Many across the country are awakening to the reality of racial injustice that has always been. This provides a key opportunity for the Biden administration to take bolder actions, try new ideas, and head into unfamiliar territory when it comes to federal science and policy. If federal leaders put the same people in the room, we will get the same answer. Instead, the Biden administration can lift new voices and listen to those who have never before had the opportunity to implement their ideas on a large scale.
The Biden administration has already begun to disrupt longstanding precedent about who gets to sit at the decision-making table. The nation’s science advisor has been elevated to the cabinet level for the first time in U.S. history. Notably, the administration has appointed experienced environmental justice leaders to high-level posts. Dr. Cecilia Martinez is an environmental justice leader who, for decades, has directed and advised science and environmental justice initiatives, from working with grassroots organizations to fight environmental pollution, to advising Senator Cory Booker’s environmental justice legislation. Dr. Martinez is now the senior director at the White House Council on Environmental Quality (CEQ). In March, the administration announced the formation of a White House Environmental Justice Advisory Council. The 26-member panel brings directly to the White House an unprecedented level of depth, breadth, and diversity of expertise on the science, policy, and community engagement elements of environmental justice.
Thus far, there is indication that the administration is serious about taking on bold new policies when it comes to addressing racial and economic inequities. One example is the Justice40 Initiative in the Biden executive order, Tackling the Climate Crisis at Home and Abroad. The order includes a bold proposal mandating that, government-wide, 40 percent of benefits from federal investments around climate and energy go directly to disadvantaged communities and provides a mechanism to track progress toward that goal. CEQ and other agencies must now implement a never-before-done idea, but the administration has put Dr. Martinez and other experts and community voices in place to do the job right.

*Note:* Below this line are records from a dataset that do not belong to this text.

Citrate cycle (TCA cycle) - Gemmata massiliana
KEGG pathway gms00020
Organism: Gemmata massiliana (Prokaryotes > Bacteria > Planctomycetota > Gemmata)
Class: Metabolism > Carbohydrate metabolism

The citrate cycle (TCA cycle, Krebs cycle) is an important aerobic pathway for the final steps of the oxidation of carbohydrates and fatty acids. The cycle starts with acetyl-CoA, the activated form of acetate, derived from glycolysis and pyruvate oxidation for carbohydrates and from beta oxidation of fatty acids. The two-carbon acetyl group in acetyl-CoA is transferred to the four-carbon compound of oxaloacetate to form the six-carbon compound of citrate. In a series of reactions two carbons in citrate are oxidized to CO2 and the reaction pathway supplies NADH for use in the oxidative phosphorylation and other metabolic processes. The pathway also supplies important precursor metabolites including 2-oxoglutarate. At the end of the cycle the remaining four-carbon part is transformed back to oxaloacetate. According to the genome sequence data, many organisms seem to lack genes for the full cycle, but contain genes for specific segments.

Citrate cycle (TCA cycle, Krebs cycle) (module M00009, complete in this genome)
1) Acetyl-CoA + Oxaloacetate <=> Citrate. Citrate + CoA <=> Acetyl-CoA + H2O + Oxaloacetate (R00351, EC 2.3.3.5). Catalysed by 2-methylcitrate synthase: SOIL9_31440, SOIL9_51270.
2) Citrate <=> Isocitrate. Citrate <=> cis-Aconitate + H2O (R01325, EC 4.2.1.3). Catalysed by aconitate hydratase A / 2-methylisocitrate dehydratase: SOIL9_46590. Then: Isocitrate <=> cis-Aconitate + H2O (R01900, EC 4.2.1.3). Catalysed by aconitate hydratase A / 2-methylisocitrate dehydratase: SOIL9_46590. Alternatively: Citrate <=> Isocitrate (R01324, EC 4.2.1.3). Catalysed by aconitate hydratase A / 2-methylisocitrate dehydratase: SOIL9_46590.
3) Isocitrate => 2-Oxoglutarate. Isocitrate + NADP+ <=> Oxalosuccinate + NADPH + H+ (R01899, EC 1.1.1.42). Catalysed by isocitrate dehydrogenase: SOIL9_79450. Then: Oxalosuccinate <=> 2-Oxoglutarate + CO2 (R00268, EC 1.1.1.42). Catalysed by isocitrate dehydrogenase: SOIL9_79450. Alternatively: Isocitrate + NADP+ <=> 2-Oxoglutarate + CO2 + NADPH + H+ (R00267, EC 1.1.1.42). Catalysed by isocitrate dehydrogenase: SOIL9_79450. Alternatively: Isocitrate + NAD+ <=> 2-Oxoglutarate + CO2 + NADH + H+ (R00709, EC 1.1.1.41). Catalysed by isocitrate dehydrogenase (NAD+): SOIL9_08550, SOIL9_08600.
4) 2-Oxoglutarate + Enzyme N6-(lipoyl)lysine => [Dihydrolipoyllysine-residue succinyltransferase] S-succinyldihydrolipoyllysine. 2-Oxoglutarate + Thiamin diphosphate <=> 3-Carboxy-1-hydroxypropyl-ThPP + CO2 (R00621, EC 1.2.4.2). Catalysed by 2-oxoglutarate dehydrogenase E1 component: SOIL9_74400. Then: 3-Carboxy-1-hydroxypropyl-ThPP + Enzyme N6-(lipoyl)lysine <=> [Dihydrolipoyllysine-residue succinyltransferase] S-succinyldihydrolipoyllysine + Thiamin diphosphate (R03316, EC 1.2.4.2). Catalysed by 2-oxoglutarate dehydrogenase E1 component: SOIL9_74400. Alternatively: 2-Oxoglutarate + Enzyme N6-(lipoyl)lysine <=> [Dihydrolipoyllysine-residue succinyltransferase] S-succinyldihydrolipoyllysine + CO2 (R01700, EC 1.2.4.2). Catalysed by 2-oxoglutarate dehydrogenase E1 component: SOIL9_74400.
5) [Dihydrolipoyllysine-residue succinyltransferase] S-succinyldihydrolipoyllysine <=> Succinyl-CoA + Enzyme N6-(dihydrolipoyl)lysine. Succinyl-CoA + Enzyme N6-(dihydrolipoyl)lysine <=> CoA + [Dihydrolipoyllysine-residue succinyltransferase] S-succinyldihydrolipoyllysine (R02570, EC 2.3.1.61). Catalysed by 2-oxoglutarate dehydrogenase E2 component (dihydrolipoamide succinyltransferase): SOIL9_74410.
6) Enzyme N6-(dihydrolipoyl)lysine <=> Enzyme N6-(lipoyl)lysine. Enzyme N6-(dihydrolipoyl)lysine + NAD+ <=> Enzyme N6-(lipoyl)lysine + NADH + H+ (R07618, EC 1.8.1.4). Catalysed by dihydrolipoyl dehydrogenase: SOIL9_55200, SOIL9_74420.
* Alternative to steps 4-5: 2-Oxoglutarate <=> Succinyl-CoA. 2 Reduced ferredoxin + Succinyl-CoA + CO2 + 2 H+ <=> 2 Oxidized ferredoxin + 2-Oxoglutarate + CoA (R01197, EC 1.2.7.11, 1.2.7.3). Catalysed by 2-oxoglutarate/2-oxoacid ferredoxin oxidoreductase subunit alpha: SOIL9_65220; 2-oxoglutarate/2-oxoacid ferredoxin oxidoreductase subunit beta: SOIL9_65210.
7) Succinyl-CoA <=> Succinate. ATP + Succinate + CoA <=> ADP + Orthophosphate + Succinyl-CoA (R00405, EC 6.2.1.5). Catalysed by succinyl-CoA synthetase alpha subunit: SOIL9_67440; succinyl-CoA synthetase beta subunit: SOIL9_67470.
8) Succinate <=> Fumarate. Quinone + Succinate <=> Hydroquinone + Fumarate (R02164, EC 1.3.5.1). Catalysed by succinate dehydrogenase flavoprotein subunit: SOIL9_13680, SOIL9_14190; succinate dehydrogenase iron-sulfur subunit: SOIL9_13670, SOIL9_47000; succinate dehydrogenase cytochrome b subunit: SOIL9_14180.
9) Fumarate <=> (S)-Malate. (S)-Malate <=> Fumarate + H2O (R01082, EC 4.2.1.2). Catalysed by fumarate hydratase, class II: SOIL9_04060.
10) (S)-Malate <=> Oxaloacetate. (S)-Malate + NAD+ <=> Oxaloacetate + NADH + H+ (R00342, EC 1.1.1.37). Catalysed by malate dehydrogenase: SOIL9_11650.

Pyruvate oxidation, pyruvate => acetyl-CoA (module M00307, complete in this genome)
1) Pyruvate + Thiamin diphosphate => 2-(alpha-Hydroxyethyl)thiamine diphosphate. Pyruvate + Thiamin diphosphate <=> 2-(alpha-Hydroxyethyl)thiamine diphosphate + CO2 (R00014, EC 1.2.4.1). Catalysed by pyruvate dehydrogenase E1 component: SOIL9_31720.
2) 2-(alpha-Hydroxyethyl)thiamine diphosphate + Enzyme N6-(lipoyl)lysine <=> [Dihydrolipoyllysine-residue acetyltransferase] S-acetyldihydrolipoyllysine + Thiamin diphosphate (R03270, EC 1.2.4.1). Catalysed by pyruvate dehydrogenase E1 component: SOIL9_31720.
3) [Dihydrolipoyllysine-residue acetyltransferase] S-acetyldihydrolipoyllysine <=> Acetyl-CoA + Enzyme N6-(dihydrolipoyl)lysine. Acetyl-CoA + Enzyme N6-(dihydrolipoyl)lysine <=> CoA + [Dihydrolipoyllysine-residue acetyltransferase] S-acetyldihydrolipoyllysine (R02569, EC 2.3.1.12). Catalysed by pyruvate dehydrogenase E2 component (dihydrolipoyllysine-residue acetyltransferase): SOIL9_31700, SOIL9_79590.
* Alternative to steps 1-3: Pyruvate => Acetyl-CoA. Pyruvate + CoA + NAD+ <=> Acetyl-CoA + CO2 + NADH + H+ (R00209, EC 1.2.1.104). Catalysed by pyruvate dehydrogenase E1 component: SOIL9_31720; dihydrolipoyl dehydrogenase: SOIL9_55200, SOIL9_74420; pyruvate dehydrogenase E2 component (dihydrolipoyllysine-residue acetyltransferase): SOIL9_31700, SOIL9_79590. Alternatively: 2 Reduced ferredoxin + Acetyl-CoA + CO2 + 2 H+ <=> 2 Oxidized ferredoxin + Pyruvate + CoA (R01196, EC 1.2.7.11). Catalysed by 2-oxoglutarate/2-oxoacid ferredoxin oxidoreductase subunit alpha: SOIL9_65220; 2-oxoglutarate/2-oxoacid ferredoxin oxidoreductase subunit beta: SOIL9_65210.
4) Enzyme N6-(dihydrolipoyl)lysine <=> Enzyme N6-(lipoyl)lysine. Reaction R07618 (SOIL9_55200, SOIL9_74420), as in step 6 of module M00009.

Further reactions
* Oxaloacetate => Phosphoenolpyruvate. GTP + Oxaloacetate <=> GDP + Phosphoenolpyruvate + CO2 (R00431, EC 4.1.1.32). Catalysed by phosphoenolpyruvate carboxykinase (GTP): SOIL9_05870.
* Oxaloacetate => Phosphoenolpyruvate. ITP + Oxaloacetate <=> IDP + Phosphoenolpyruvate + CO2 (R00726, EC 4.1.1.32). Catalysed by phosphoenolpyruvate carboxykinase (GTP): SOIL9_05870.
* Pyruvate => Oxaloacetate. ATP + Pyruvate + HCO3- <=> ADP + Orthophosphate + Oxaloacetate (R00344, EC 6.4.1.1). Catalysed by pyruvate carboxylase: SOIL9_27740.

Modules complete in this genome
* Citrate cycle, first carbon oxidation, oxaloacetate => 2-oxoglutarate (M00010)
* Citrate cycle, second carbon oxidation, 2-oxoglutarate => oxaloacetate (M00011)
* Citrate cycle (TCA cycle, Krebs cycle) (M00009)
* Pyruvate oxidation, pyruvate => acetyl-CoA (M00307)
* Methylcitrate cycle (M00982)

These are the kind of new leadership and ideas needed across the government and issue areas when it comes to science and equity. The Biden administration must keep going, keep listening to communities, and keep utilizing experts to ensure that the nation thinks bigger and bolder about how to chip away at longstanding inequities in who is served by the government’s use of science.
Conclusion
Internationally renowned environmental justice leader and 24-year EPA veteran Mustafa Santiago Ali has talked about pivotal moments in his career when factors aligned, mobilization happened, and big, seemingly immovable entities were moved; and real changes toward justice were enacted. It seems that we are now on the cusp of such a moment when it comes to science in U.S. policy.
Science can serve everyone, but, in a world of inequities, this doesn’t happen unless the people insist on it, unless our leaders use every legal and policy tool possible to ensure that inequities in the broader world aren’t reflected in scientific work and in government. Federal leaders must consciously step away from policy models that have long perpetuated inequities and push against the temptation to do what is comfortable, familiar, and easier. Only then can the United States hope to work toward science and policy that serve the long underserved.